昨年秋の訪韓時、MAKIKYUは板橋駅でDX-LINEからこの京江線に乗り換えたのですが、京江線は昨年9月に開業したばかりの新線ですので、乗車したのは昨年秋が初めてで、韓国へは何度も足を運んでいるという方でも、京江線には乗車した事がないという方も少なくないと思います。
この京江線の新規開業区間は板橋~驪州(Yeoju)間56㎞、当初仮称で城南驪州線と呼ばれていた路線が、他の予定線を含めて京江本線とされて、その内の一部を構成する状況になっています。
現在はソウル南郊の城南市にある板橋を起点に東へ向かい、京畿道の鉄道空白自治体だった広州(Gwangju)市・利川(Icheon)市を経て、驪州(Yeoju)市に至る区間を運行しているものの、今後東西双方で延伸し、将来的には両端でKORAIL既存路線と接続し仁川(Incheon)広域市~原州(Wonju)市を結ぶ予定になっています。
(現在の他鉄道線連絡は始発の板橋駅でDX-LINEと接続する以外は、板橋の隣駅・二梅(Ime)でKORAIL盆唐線と接続するのみです)
板橋から京江線電車に乗車すると、暫くは都市化の進んだエリアが主体という事もあってかトンネルの中を走り、一旦地上に出ても西側(板橋寄)はトンネル区間が大半を占める状況です。
地上区間はソウル近郊に位置する京畿道の中では開発があまり進んでいない地域という事もあり、駅前でも長閑で閑散とした雰囲気の所が多いと感じたものです。
駅間が比較的長く両端駅を含めても11駅しかない事もあり、全列車各駅停車ながらも56㎞を1時間弱で走破しており、結構早いと感じたものですが、昼間時間帯の運行本数は毎時3本程度と、都市圏線区にしては少ないと感じたものでした。

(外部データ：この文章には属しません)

# gap junction hemi-channel activity

Organism: Caenorhabditis elegans
Source: Gene Ontology annotations
Aspect: molecular function
Evidence codes: IDA direct assay; ISS sequence or structural similarity

A wide pore channel activity that enables the transport of a solute across a membrane via a gap junction hemi-channel. Two gap junction hemi-channels coupled together form a complete gap junction.

Genes annotated directly (1):
- inx-19 (Innexin-19): enables, IDA PMID:17512411

Genes annotated directly: enables, ISS (15):
unc-7, inx-11, unc-9, inx-12, inx-17, inx-8, inx-10, inx-7, inx-5, eat-5, inx-2, inx-14, inx-6, inx-3, inx-16

Identifier: GO:0055077
Synonyms: connexon channel activity
Parent terms: is a wide pore channel activity; part of gap junction channel activity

ちなみに現在使用している車両は371000系と呼ばれ、京江線向けに新造された電動車ですが、他のKORAIL広域電鉄で活躍している車両とはデザインなどは酷似した標準仕様車両で、ソウル近郊を走る通勤電車の典型と言った雰囲気の車両ですが、現在の編成両数は4両、韓国の広域電鉄では最短の部類に入ります。

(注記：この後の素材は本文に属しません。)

# protein secretion: abnormal

Organism: Saccharomyces cerevisiae S288C
Source: Saccharomyces Genome Database phenotype annotations

Transport of proteins out of the cell by fusion of a membrane-bounded vesicle containing the proteins by fusion of the vesicle with the plasma membrane.

Genes whose perturbation gives this phenotype (19):
- AVL9 (Avl9p): null, classical genetics, defective in late secretory pathway PMID:17229886
- PMI40 (mannose-6-phosphate isomerase PMI40): conditional, classical genetics, phosphate-free medium | elevated temperature (37°C), defect is rescued by addition of 5 mM D-mannose PMID:2002003
- TLG2 (t-SNARE syntaxin TLG2): null, classical genetics, partial secretion of Golgi-modified p2CPY form; 20% PMID:9565594
- ERD2 (Erd2p): unspecified, classical genetics PMID:2194670
- DHH1 (DExD/H-box ATP-dependent RNA helicase DHH1): null, classical genetics, Immunodetection experiment on intact cells PMID:20043226
- YPT1 (Rab family GTPase YPT1): conditional, classical genetics, elevated temperature (37°C) PMID:18568365
- HHY1 (Hhy1p): null, classical genetics, Immunodetection experiment on intact cells PMID:20043226
- COP1 (coatomer subunit alpha): conditional, classical genetics PMID:17101773
- CDC42 (Rho family GTPase CDC42): reduction of function, classical genetics, mutant exhibits a disorganized secretion pattern of both FAP-Scw4 and also FAP-Gas1 at the zone of c PMID:41160431
- LTE1 (mitotic regulator LTE1): null, classical genetics PMID:17121813
- ARF1 (Arf family GTPase ARF1): null, classical genetics, Immunodetection experiment on intact cells PMID:20043226
- HRD3 (ubiquitin ligase complex subunit HRD3): null, classical genetics PMID:9880808
- BUG1 (Bug1p): null, classical genetics PMID:16269340
- COG3 (Golgi transport complex subunit COG3): conditional, classical genetics, elevated temperature (36°C) PMID:10588657
- SLY1 (syntaxin-binding protein): conditional, classical genetics, elevated temperature (37°C), cells secrete a significant amount of underglycosylated invertase; similar results with sly1-2 and s PMID:15958490
- INP53 (phosphatidylinositol-3-/phosphoinositide 5-phosphatase INP53): null, classical genetics, defective processing due to altered steady state levels of Kex2p PMID:9265642; unspecified, classical genetics, partial secretion of glycosylated p2CPY PMID:10628971; unspecified, classical genetics, reduced temperature (20°C) PMID:10628971; 2 more
- SEC28 (coatomer subunit epsilon): null, classical genetics PMID:17101773
- SEC27 (coatomer subunit beta'): conditional, classical genetics PMID:17101773
- SAC1 (phosphatidylinositol-3-phosphatase SAC1): conditional, classical genetics, shifted from 2% to 0.1% glucose | reduced temperature (14°C), depression of external invertase even in 2% glucose PMID:2656401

濃いブルー1色のラインカラーが配されている事に加え、先頭車前照灯が3灯になっている事と、KORAIL広域電鉄では最近になってようやく本格採用される様になったシングルアーム式パンタグラフが、外観上では大きな特徴となっています。
車内も造りは広域電鉄他路線の車両と大差ない4扉ロングシート車ながら、暖色系の座席モケットはソウル近郊のKORAIL広域電鉄他路線では見かけない京江線車両ならではの特徴となっており、標準設計的車両ながらも一風変わった雰囲気と感じたものでした。
またMAKIKYUが京江線に乗車した際は、途中駅では下車せずに終点の驪州まで乗車しましたが、驪州駅も市内中心部とは少々離れた街外れに位置しています。
そのため駅前は閑散とした雰囲気でしたが、バス大国の韓国だけあって市内中心部まで移動できる市内バス路線も設定され、写真の901番は昼間約25分間隔で運行しています。
京江線電車の運行本数を考慮すると、接続交通機関としては充分な便数が確保されていると言っても良いと感じたものです。
(MAKIKYUは驪州駅到着後901番バスでバスターミナルへ移動し、その後楊平(Yangpyong)へ移動しましたが、驪州駅から市内バスで楊平方面へ向かう場合は、バスターミナルへ出て乗換となります)
駅自体も開業したばかりの新線で、ホームドア設置率の高い韓国という事もあり、途中各駅共々スクリーン式ホームドアを完備しています。
おまけに将来の増結に備え、ホームは現在の運行両数(4両)以上の長さが予め確保されており、現在列車が停車しない両端は柵が設置されて入場できない状況ですので、保安面では人身事故発生が毎日の様に報じられる日本の首都圏各線とは大違いで評価できる事ですが、駅ホームからの列車撮影は絶望的な状況と言わざるを得ないのは残念な所です。
(列車の写真は驪州駅から板橋方へ徒歩で4~5分程度移動した所から撮影しています)
車両は新型1形式のみ・駅ホームでの列車撮影は絶望的な状況となると、趣味的な関心はイマイチと感じる向きも少なくないと思いますが、京江電鉄線開業で京畿道南東部に位置する各自治体へのアクセスは飛躍的に向上した事は多いに評価できると感じています。
京江線の運行本数や両数などは、現状では大都市近郊線区としては最小限のレベルと言わざるを得ない状況ですが、今後の発展余地は大いにある路線と感じ、今後どの様に変貌して行くのかも注目の路線と感じたものでした。